Problem statement
Give again, unaltered, the lines of the listing below that run from the line having "Dolichyl phosphate D-mannose + MNXM9273" through the line having "8. UDPglucose:dolichyl-phosphate beta-D-glucosyltransferase".
———
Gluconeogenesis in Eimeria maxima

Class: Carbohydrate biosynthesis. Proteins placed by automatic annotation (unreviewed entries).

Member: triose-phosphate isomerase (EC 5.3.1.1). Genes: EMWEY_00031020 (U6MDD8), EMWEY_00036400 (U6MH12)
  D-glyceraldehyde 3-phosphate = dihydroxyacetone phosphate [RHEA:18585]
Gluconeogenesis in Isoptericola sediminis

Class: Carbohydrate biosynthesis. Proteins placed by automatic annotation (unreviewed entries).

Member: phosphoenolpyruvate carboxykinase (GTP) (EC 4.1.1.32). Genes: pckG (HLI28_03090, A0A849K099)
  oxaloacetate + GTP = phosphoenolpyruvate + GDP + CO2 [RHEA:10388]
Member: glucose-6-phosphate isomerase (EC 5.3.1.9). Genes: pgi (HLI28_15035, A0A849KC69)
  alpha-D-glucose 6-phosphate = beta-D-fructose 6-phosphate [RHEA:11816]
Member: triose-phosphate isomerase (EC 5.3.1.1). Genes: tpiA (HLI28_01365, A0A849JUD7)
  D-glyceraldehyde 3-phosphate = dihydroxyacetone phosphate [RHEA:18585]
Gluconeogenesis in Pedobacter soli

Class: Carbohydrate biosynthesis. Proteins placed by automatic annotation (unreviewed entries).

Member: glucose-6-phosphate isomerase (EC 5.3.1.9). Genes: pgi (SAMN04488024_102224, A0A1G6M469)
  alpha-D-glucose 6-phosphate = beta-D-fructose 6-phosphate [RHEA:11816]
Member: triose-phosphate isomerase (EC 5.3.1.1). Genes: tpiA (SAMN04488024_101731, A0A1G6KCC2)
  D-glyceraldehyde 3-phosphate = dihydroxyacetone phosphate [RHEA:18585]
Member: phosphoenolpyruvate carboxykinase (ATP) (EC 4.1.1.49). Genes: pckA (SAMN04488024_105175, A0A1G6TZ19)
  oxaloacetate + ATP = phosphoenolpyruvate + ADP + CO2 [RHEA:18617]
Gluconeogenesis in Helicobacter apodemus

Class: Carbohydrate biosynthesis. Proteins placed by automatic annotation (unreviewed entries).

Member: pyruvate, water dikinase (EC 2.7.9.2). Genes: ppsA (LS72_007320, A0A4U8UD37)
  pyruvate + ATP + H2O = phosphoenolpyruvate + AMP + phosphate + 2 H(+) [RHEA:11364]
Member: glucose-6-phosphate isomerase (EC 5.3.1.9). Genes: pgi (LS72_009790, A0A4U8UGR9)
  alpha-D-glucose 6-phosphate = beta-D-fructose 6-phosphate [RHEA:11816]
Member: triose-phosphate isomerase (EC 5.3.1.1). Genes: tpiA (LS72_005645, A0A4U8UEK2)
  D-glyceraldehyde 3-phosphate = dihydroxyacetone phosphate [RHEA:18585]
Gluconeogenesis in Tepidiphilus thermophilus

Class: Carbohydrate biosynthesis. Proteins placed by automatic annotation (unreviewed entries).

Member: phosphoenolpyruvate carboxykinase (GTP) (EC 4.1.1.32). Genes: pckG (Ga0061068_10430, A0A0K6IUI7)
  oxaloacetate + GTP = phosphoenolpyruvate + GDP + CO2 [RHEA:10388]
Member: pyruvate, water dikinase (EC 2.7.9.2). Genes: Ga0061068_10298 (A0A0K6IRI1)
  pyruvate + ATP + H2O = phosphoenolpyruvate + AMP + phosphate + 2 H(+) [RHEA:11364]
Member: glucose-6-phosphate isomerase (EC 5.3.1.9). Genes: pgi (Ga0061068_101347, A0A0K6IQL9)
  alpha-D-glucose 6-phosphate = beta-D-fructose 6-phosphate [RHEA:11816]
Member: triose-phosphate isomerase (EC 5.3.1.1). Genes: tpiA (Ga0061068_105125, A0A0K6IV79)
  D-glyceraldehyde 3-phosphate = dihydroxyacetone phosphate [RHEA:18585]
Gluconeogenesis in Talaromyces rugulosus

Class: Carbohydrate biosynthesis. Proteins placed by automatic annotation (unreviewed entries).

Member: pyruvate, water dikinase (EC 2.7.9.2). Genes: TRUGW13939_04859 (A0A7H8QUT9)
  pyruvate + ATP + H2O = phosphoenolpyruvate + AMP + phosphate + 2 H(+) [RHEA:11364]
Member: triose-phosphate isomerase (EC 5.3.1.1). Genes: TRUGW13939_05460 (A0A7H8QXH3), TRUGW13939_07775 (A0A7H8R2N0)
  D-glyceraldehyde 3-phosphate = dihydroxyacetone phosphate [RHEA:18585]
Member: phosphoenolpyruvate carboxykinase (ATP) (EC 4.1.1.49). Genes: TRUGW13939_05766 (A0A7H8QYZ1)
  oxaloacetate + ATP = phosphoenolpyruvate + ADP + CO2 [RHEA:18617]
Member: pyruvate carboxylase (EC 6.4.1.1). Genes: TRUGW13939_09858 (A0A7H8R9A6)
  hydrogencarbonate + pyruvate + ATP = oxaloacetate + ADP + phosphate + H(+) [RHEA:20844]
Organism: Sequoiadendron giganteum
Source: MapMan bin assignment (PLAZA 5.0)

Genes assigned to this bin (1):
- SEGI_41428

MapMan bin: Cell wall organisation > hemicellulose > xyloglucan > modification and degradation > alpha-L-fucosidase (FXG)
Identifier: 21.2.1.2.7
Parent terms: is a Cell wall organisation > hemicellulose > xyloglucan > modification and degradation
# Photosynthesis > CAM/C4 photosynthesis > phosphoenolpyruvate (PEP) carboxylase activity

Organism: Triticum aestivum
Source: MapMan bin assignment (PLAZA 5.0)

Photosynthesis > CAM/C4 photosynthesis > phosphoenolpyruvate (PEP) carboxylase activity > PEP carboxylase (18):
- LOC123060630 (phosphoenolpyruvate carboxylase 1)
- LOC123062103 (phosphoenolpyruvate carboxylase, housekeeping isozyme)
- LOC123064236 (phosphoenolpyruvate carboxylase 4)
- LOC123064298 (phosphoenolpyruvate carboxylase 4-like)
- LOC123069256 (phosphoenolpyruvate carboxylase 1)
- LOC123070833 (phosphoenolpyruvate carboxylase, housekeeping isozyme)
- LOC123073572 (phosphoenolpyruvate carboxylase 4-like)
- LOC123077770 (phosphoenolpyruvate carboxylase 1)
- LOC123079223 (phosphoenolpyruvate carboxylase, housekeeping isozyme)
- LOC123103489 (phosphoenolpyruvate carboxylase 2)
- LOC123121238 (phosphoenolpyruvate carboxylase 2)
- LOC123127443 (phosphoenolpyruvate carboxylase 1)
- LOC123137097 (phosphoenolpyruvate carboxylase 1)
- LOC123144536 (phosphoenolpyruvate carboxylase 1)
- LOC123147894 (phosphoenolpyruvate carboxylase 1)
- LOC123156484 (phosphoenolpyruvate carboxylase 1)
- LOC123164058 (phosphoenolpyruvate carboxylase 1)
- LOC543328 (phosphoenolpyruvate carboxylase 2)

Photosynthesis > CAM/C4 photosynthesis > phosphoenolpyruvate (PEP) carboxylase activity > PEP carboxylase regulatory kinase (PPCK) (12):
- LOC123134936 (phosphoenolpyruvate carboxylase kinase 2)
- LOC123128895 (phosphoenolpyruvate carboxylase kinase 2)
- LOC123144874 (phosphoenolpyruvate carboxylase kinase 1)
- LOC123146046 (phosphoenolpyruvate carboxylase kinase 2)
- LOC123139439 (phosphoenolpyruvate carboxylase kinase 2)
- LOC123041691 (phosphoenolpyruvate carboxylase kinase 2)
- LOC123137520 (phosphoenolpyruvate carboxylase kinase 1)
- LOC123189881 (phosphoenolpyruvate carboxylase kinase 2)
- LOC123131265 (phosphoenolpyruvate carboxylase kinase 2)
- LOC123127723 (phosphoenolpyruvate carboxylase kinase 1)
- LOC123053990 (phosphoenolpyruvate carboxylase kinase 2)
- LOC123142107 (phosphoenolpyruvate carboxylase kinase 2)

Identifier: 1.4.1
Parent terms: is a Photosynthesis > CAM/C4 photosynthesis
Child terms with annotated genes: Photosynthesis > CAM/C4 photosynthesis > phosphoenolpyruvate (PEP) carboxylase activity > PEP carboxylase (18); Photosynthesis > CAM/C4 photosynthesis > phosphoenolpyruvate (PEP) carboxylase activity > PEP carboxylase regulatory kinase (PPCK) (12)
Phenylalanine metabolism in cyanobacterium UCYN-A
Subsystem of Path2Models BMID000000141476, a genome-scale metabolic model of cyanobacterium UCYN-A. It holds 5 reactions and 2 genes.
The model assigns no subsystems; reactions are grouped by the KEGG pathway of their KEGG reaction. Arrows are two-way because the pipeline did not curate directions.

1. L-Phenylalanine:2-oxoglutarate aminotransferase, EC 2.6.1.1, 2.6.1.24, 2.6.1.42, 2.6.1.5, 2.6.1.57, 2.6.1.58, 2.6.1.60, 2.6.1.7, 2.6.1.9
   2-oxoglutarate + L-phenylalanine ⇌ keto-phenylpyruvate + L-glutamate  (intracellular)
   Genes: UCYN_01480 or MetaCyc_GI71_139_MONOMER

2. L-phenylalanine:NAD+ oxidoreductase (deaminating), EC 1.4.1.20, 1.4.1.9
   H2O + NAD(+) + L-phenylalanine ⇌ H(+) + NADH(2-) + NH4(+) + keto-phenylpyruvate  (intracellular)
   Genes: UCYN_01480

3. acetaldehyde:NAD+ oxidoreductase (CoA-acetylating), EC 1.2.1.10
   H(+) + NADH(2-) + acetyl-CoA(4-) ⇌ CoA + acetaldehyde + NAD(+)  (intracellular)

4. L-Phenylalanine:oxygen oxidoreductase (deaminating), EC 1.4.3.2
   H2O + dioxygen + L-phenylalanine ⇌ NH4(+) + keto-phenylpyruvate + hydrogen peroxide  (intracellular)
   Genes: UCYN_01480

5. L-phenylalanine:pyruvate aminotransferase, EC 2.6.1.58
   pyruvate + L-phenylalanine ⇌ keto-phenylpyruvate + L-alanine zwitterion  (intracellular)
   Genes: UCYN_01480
———
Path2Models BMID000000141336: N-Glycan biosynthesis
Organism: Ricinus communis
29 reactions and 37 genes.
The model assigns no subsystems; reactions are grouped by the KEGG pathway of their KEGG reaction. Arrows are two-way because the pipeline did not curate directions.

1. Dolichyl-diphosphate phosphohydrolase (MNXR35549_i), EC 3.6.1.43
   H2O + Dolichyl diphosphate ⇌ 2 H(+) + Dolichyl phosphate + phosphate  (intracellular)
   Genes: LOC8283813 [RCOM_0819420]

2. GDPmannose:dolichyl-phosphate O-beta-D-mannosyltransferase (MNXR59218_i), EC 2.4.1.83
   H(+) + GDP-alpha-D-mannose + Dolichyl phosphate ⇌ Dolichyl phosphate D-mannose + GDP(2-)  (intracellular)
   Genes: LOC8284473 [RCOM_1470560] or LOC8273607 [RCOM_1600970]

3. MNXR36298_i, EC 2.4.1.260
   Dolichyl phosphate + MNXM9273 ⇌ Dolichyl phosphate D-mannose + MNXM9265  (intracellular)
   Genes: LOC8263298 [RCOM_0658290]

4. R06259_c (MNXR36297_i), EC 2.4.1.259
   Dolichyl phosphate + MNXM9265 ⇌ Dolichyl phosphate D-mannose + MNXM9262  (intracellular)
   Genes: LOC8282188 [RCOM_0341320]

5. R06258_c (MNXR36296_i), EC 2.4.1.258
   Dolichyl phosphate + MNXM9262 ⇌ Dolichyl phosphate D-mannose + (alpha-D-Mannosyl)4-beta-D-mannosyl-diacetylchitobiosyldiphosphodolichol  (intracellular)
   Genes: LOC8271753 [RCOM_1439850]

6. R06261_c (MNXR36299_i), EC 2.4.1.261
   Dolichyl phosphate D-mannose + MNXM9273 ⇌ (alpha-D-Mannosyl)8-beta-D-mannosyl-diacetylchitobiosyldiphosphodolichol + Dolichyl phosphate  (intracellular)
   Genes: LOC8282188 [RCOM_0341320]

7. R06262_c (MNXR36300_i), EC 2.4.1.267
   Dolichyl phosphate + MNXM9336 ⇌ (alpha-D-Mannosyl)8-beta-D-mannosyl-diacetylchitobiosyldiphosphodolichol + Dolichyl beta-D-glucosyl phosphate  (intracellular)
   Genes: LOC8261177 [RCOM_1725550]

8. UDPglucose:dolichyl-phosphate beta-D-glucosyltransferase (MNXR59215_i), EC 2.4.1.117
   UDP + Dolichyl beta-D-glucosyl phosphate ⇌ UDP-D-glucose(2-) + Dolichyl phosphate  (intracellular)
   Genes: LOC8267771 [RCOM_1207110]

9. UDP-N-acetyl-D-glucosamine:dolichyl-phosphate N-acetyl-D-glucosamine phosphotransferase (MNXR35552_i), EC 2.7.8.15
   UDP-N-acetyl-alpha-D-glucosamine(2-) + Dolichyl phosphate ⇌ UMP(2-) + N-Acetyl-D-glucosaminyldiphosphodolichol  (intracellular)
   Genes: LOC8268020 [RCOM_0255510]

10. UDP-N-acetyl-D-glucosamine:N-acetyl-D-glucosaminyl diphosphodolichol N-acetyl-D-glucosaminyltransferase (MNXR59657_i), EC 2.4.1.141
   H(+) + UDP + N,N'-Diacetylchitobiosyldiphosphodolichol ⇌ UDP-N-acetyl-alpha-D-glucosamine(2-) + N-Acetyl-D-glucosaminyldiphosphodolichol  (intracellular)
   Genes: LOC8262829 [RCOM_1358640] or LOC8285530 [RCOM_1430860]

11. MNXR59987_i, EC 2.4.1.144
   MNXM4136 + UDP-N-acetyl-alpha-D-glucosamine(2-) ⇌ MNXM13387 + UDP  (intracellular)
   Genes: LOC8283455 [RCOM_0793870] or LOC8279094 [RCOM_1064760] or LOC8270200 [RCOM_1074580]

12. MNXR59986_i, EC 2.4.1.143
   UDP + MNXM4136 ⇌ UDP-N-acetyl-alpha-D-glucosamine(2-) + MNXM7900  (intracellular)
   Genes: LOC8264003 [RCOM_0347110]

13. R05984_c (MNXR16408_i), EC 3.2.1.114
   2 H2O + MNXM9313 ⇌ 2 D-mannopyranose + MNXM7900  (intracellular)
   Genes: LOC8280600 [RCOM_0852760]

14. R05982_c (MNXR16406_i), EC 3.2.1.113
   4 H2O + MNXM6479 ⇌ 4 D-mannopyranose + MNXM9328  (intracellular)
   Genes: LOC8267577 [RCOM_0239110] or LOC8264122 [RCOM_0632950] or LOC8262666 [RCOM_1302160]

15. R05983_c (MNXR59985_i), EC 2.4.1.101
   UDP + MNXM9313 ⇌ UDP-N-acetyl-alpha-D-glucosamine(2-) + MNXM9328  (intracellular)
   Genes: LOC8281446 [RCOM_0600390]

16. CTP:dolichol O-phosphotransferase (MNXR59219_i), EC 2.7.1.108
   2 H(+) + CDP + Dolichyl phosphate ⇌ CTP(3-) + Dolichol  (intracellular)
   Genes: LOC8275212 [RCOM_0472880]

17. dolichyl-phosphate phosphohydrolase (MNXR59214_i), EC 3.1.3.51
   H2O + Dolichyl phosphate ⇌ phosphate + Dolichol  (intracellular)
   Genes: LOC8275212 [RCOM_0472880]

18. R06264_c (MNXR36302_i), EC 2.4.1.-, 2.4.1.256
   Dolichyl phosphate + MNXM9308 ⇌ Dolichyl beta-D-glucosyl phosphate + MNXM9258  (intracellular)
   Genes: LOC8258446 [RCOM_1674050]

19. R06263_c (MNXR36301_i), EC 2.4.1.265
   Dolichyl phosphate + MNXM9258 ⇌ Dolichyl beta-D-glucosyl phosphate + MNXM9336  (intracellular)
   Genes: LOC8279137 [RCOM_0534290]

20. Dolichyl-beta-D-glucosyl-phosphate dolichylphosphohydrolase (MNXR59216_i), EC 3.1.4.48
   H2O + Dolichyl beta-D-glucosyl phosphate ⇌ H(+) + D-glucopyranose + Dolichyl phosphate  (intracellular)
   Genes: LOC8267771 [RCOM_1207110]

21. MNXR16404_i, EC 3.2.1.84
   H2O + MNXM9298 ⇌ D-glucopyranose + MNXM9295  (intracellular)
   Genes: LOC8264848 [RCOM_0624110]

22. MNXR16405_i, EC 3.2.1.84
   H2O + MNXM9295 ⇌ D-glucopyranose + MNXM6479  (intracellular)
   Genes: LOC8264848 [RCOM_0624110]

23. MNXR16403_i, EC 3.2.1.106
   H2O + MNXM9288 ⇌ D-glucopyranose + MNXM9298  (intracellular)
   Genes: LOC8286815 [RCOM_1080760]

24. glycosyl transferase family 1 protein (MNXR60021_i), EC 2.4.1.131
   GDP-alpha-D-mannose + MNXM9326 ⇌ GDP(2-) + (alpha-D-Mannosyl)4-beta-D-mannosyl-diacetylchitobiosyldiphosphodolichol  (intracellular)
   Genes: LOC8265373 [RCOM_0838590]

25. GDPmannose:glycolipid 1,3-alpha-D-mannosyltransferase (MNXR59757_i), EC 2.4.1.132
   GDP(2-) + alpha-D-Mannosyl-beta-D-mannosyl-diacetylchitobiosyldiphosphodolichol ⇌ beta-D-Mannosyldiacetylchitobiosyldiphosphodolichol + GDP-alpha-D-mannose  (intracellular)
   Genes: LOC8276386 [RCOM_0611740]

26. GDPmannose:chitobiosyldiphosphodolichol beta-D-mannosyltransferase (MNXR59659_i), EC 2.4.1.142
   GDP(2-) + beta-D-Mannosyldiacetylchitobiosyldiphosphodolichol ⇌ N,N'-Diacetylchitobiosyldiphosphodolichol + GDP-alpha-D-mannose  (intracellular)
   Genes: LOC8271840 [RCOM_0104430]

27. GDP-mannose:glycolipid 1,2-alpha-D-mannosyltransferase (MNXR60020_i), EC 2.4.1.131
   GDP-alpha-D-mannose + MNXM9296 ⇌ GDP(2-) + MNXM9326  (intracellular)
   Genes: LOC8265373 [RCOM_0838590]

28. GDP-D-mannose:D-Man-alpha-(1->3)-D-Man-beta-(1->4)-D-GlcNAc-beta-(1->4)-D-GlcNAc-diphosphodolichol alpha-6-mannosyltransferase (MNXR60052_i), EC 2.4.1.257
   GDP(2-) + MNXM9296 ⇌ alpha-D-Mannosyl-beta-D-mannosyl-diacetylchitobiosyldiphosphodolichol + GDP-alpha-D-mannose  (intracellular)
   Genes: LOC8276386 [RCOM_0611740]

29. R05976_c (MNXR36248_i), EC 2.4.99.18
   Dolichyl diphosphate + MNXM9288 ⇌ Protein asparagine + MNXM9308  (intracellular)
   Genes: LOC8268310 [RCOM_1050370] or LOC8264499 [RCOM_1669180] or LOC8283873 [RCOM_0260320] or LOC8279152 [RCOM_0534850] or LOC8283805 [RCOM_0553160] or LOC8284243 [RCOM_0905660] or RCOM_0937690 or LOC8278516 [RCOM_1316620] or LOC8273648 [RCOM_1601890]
———
Output of the task
   Dolichyl phosphate D-mannose + MNXM9273 ⇌ (alpha-D-Mannosyl)8-beta-D-mannosyl-diacetylchitobiosyldiphosphodolichol + Dolichyl phosphate  (intracellular)
   Genes: LOC8282188 [RCOM_0341320]

7. R06262_c (MNXR36300_i), EC 2.4.1.267
   Dolichyl phosphate + MNXM9336 ⇌ (alpha-D-Mannosyl)8-beta-D-mannosyl-diacetylchitobiosyldiphosphodolichol + Dolichyl beta-D-glucosyl phosphate  (intracellular)
   Genes: LOC8261177 [RCOM_1725550]

8. UDPglucose:dolichyl-phosphate beta-D-glucosyltransferase (MNXR59215_i), EC 2.4.1.117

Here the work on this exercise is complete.